DATA PROVIDED Start Marker
Path2Models BMID000000140962: Glutathione metabolism
Organism: Geobacter uraniireducens (strain Rf4)
6 reactions and 5 genes.
The model assigns no subsystems; reactions are grouped by the KEGG pathway of their KEGG reaction. Arrows are two-way because the pipeline did not curate directions.

1. Isocitrate:NADP+ oxidoreductase (decarboxylating) (MNXR31729_i), EC 1.1.1.42
   CO(2) + 2-oxoglutarate + NADPH ⇌ NADP(+) + isocitrate(3-)  (intracellular)
   Genes: Gura_2194
   KEGG R00267

2. R04951 (MNXR15854_i), EC 3.4.11.1, 3.4.11.2, 3.4.11.23, 3.4.13.-
   H2O + R-S-Cysteinylglycine ⇌ S-alkyl-L-cysteine + glycine  (intracellular)
   Genes: Gura_4252
   KEGG R04951

3. L-cysteinylglycine dipeptidase (MNXR718_i), EC 3.4.11.1, 3.4.11.2, 3.4.11.23, 3.4.13.-, 3.4.13.18, 3.4.13.3
   H2O + L-cysteinylglycine ⇌ glycine + L-cysteine zwitterion  (intracellular)
   Genes: Gura_4252 or MetaCyc_GI6A_4307_MONOMER
   KEGG R00899

4. 5-oxo-L-proline amidohydrolase (ATP-hydrolysing) (MNXR33124_i), EC 3.5.2.9
   2 H2O + ATP + 5-oxo-L-prolinate ⇌ H(+) + ADP + L-glutamate + phosphate  (intracellular)
   Genes: MetaCyc_GI6A_4419_MONOMER or MetaCyc_GI6A_4421_MONOMER
   KEGG R00251

5. (5-L-Glutamyl)-L-amino-acid 5-glutamyltransferase (cyclizing) (MNXR54280_i), EC 2.3.2.4
   H(+) + an L-amino acid + 5-oxo-L-prolinate ⇌ 5-L-glutamyl amino acid  (intracellular)
   KEGG R03749

6. glutathione:L-amino-acid 5-glutamyltransferase (MNXR54737_i), EC 2.3.2.2
   H(+) + an L-amino acid + glutathione ⇌ 5-L-glutamyl amino acid + L-cysteinylglycine  (intracellular)
   KEGG R01262
Glutathione metabolism in Saccharomyces cerevisiae S288C
Subsystem of The Consensus Genome-Scale Metabolic Model of Yeast (SchubertP/DeleteriousGenes), a genome-scale metabolic model of Saccharomyces cerevisiae S288C. It holds 22 reactions and 32 genes.

reaction | equation | compartment | EC | gene rule | PMID
thioredoxin | hydrogen peroxide + TRX1 -> 2 H2O + TRX1 disulphide | nucleus | 1.11.1.15 | (TRX2 [YGR209C] and DOT5 [YIL010W]) or (DOT5 [YIL010W] and TRX1 [YLR043C]) | 12730197
hydrogen peroxide reductase (thioredoxin) | hydrogen peroxide + TRX1 -> 2 H2O + TRX1 disulphide | peroxisome | 1.11.1.15 | (TRX2 [YGR209C] and AHP1 [YLR109W]) or (TRX1 [YLR043C] and AHP1 [YLR109W]) | 14640681
Glutathione S-transferase omega-like 2 (EC 2.5.1.18) (Extracellular mutant protein 4) (Glutathione-dependent dehydroascorbate reductase) (EC 1.8.5.1) | 2 glutathione + dehydroascorbate <-> glutathione disulfide + ascorbate | peroxisome | 1.8.5.1, 2.5.1.18 | GTO1 [YGR154C] | -
Deaminated glutathione amidase (dGSH amidase) (EC 3.5.1.-) (Nitrilase homolog 1) | H2O + N-(4-oxoglutarate)-L-cysteinylglycine <-> 2-oxoglutarate + L-cysteinylglycine | cytoplasm | 3.5.1.- | NIT2 [YJL126W] | -
L-cysteinylglycine dipeptidase | H2O + L-cysteinylglycine <-> L-cysteine + L-glycine | cytoplasm | 3.4.13.- | DUG1 [YFR044C] | -
gamma-glutamylcysteine synthetase | ATP + L-cysteine + L-glutamate -> ADP + H+ + L-gamma-glutamyl-L-cysteine + phosphate | cytoplasm | 6.3.2.2 | GSH1 [YJL101C] | -
glutathione synthetase | ATP + L-gamma-glutamyl-L-cysteine + L-glycine -> ADP + glutathione + H+ + phosphate | cytoplasm | 6.3.2.3 | GSH2 [YOL049W] | -
Glutathione-specific gamma-glutamylcyclotransferase (Gamma-GCG) (EC 4.3.2.-) | glutathione -> L-cysteinylglycine + 5-oxo-L-proline | cytoplasm | 4.3.2.- | GCG1 [YER163C] | -
5-oxo-L-proline amidohydrolase (ATP-hydrolysing) | ATP + 2 H2O + 5-oxo-L-proline -> ADP + H+ + L-glutamate + phosphate | cytoplasm | 3.5.2.9 | OXP1 [YKL215C] | -
glutathione:dehydroascorbate oxidoreductase | 2 glutathione + dehydroascorbate <-> glutathione disulfide + ascorbate | cytoplasm | 1.8.5.1, 2.5.1.18 | ECM4 [YKR076W] | -
glutathione oxidoreductase | glutathione disulfide + H+ + NADPH -> 2 glutathione + NADP(+) | cytoplasm | 1.8.1.7 | (GRX1 [YCL035C] and GLR1 [YPL091W]) or (GRX3 [YDR098C] and GLR1 [YPL091W]) or (GRX2 [YDR513W] and GLR1 [YPL091W]) or (GRX4 [YER174C] and GLR1 [YPL091W]) | -
glutathione peridoxase | 2 glutathione + hydrogen peroxide -> glutathione disulfide + 2 H2O | cytoplasm | 1.11.1.15, 1.11.1.9 | GPX2 [YBR244W] or GRX1 [YCL035C] or GRX2 [YDR513W] or HYR1 [YIR037W] or GPX1 [YKL026C] or URE2 [YNL229C] | -
(5-glutamyl)-peptide:amino-acid 5-glutamyltransferase | glutathione + H2O -> L-cysteinylglycine + L-glutamate | cytoplasm | 3.4.-.- | DUG2 [YBR281C] and DUG3 [YNL191W] | -
g-glutamyltransferase | glutathione + L-alanine -> L-cysteinylglycine + L-gamma-glutamyl-L-alanine | cytoplasm | 2.3.2.2, 3.4.19.13 | ECM38 [YLR299W] | -
Deaminated glutathione amidase (dGSH amidase) (EC 3.5.1.-) (Nitrilase homolog 1) | H2O + N-(4-oxoglutarate)-L-cysteinylglycine <-> 2-oxoglutarate + L-cysteinylglycine | mitochondrion | 3.5.1.- | NIT2 [YJL126W] | -
S-adenosylmethioninamine:cadaverine 3-aminopropyltransferase | S-adenosylmethioninamine + cadaverine -> 5'-S-methyl-5'-thioadenosine + H+ + aminopropylcadaverine | cytoplasm | 2.5.1.16 | SPE4 [YLR146C] or SPE3 [YPR069C] | -
glutathione oxidoreductase | glutathione disulfide + H+ + NADPH -> 2 glutathione + NADP(+) | mitochondrion | 1.8.1.7 | GRX5 [YPL059W] and GLR1 [YPL091W] | 14672937
glutathione peroxidase, mitochondria | 2 glutathione + hydrogen peroxide -> glutathione disulfide + 2 H2O | mitochondrion | 1.11.1.9 | GRX5 [YPL059W] | 12138088
hydrogen peroxide reductase (thioredoxin) | hydrogen peroxide + TRX1 -> 2 H2O + TRX1 disulphide | cytoplasm | 1.11.1.15 | (TSA2 [YDR453C] and TRX2 [YGR209C]) or (TSA2 [YDR453C] and TRX1 [YLR043C]) | 15210711
thioredoxin reductase (NADPH) | H+ + NADPH + TRX1 disulphide -> NADP(+) + TRX1 | cytoplasm | 1.8.1.9 | (TRR1 [YDR353W] and TRX2 [YGR209C]) or (TRR1 [YDR353W] and TRX1 [YLR043C]) or TRR1 [YDR353W] | -
hydrogen peroxide reductase (thioredoxin) | hydrogen peroxide + TRX1 -> 2 H2O + TRX1 disulphide | mitochondrion | 1.11.1.15 | PRX1 [YBL064C] and TRX3 [YCR083W] | 10821871
thioredoxin reductase (NADPH) | H+ + NADPH + TRX1 disulphide -> NADP(+) + TRX1 | mitochondrion | 1.8.1.7, 1.8.1.9 | (TRX3 [YCR083W] and TRR2 [YHR106W]) or (TRX3 [YCR083W] and GLR1 [YPL091W]) | 15701801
DATA PROVIDED End Marker
PROBLEM TO SOLVE: Beginning with the first line of the records above, reproduce each line exactly, ending at the line that contains "5. (5-L-Glutamyl)-L-amino-acid 5-glutamyltransferase", and leave out everything else.

ANSWER SPACE:
Path2Models BMID000000140962: Glutathione metabolism
Organism: Geobacter uraniireducens (strain Rf4)
6 reactions and 5 genes.
The model assigns no subsystems; reactions are grouped by the KEGG pathway of their KEGG reaction. Arrows are two-way because the pipeline did not curate directions.

1. Isocitrate:NADP+ oxidoreductase (decarboxylating) (MNXR31729_i), EC 1.1.1.42
   CO(2) + 2-oxoglutarate + NADPH ⇌ NADP(+) + isocitrate(3-)  (intracellular)
   Genes: Gura_2194
   KEGG R00267

2. R04951 (MNXR15854_i), EC 3.4.11.1, 3.4.11.2, 3.4.11.23, 3.4.13.-
   H2O + R-S-Cysteinylglycine ⇌ S-alkyl-L-cysteine + glycine  (intracellular)
   Genes: Gura_4252
   KEGG R04951

3. L-cysteinylglycine dipeptidase (MNXR718_i), EC 3.4.11.1, 3.4.11.2, 3.4.11.23, 3.4.13.-, 3.4.13.18, 3.4.13.3
   H2O + L-cysteinylglycine ⇌ glycine + L-cysteine zwitterion  (intracellular)
   Genes: Gura_4252 or MetaCyc_GI6A_4307_MONOMER
   KEGG R00899

4. 5-oxo-L-proline amidohydrolase (ATP-hydrolysing) (MNXR33124_i), EC 3.5.2.9
   2 H2O + ATP + 5-oxo-L-prolinate ⇌ H(+) + ADP + L-glutamate + phosphate  (intracellular)
   Genes: MetaCyc_GI6A_4419_MONOMER or MetaCyc_GI6A_4421_MONOMER
   KEGG R00251

5. (5-L-Glutamyl)-L-amino-acid 5-glutamyltransferase (cyclizing) (MNXR54280_i), EC 2.3.2.4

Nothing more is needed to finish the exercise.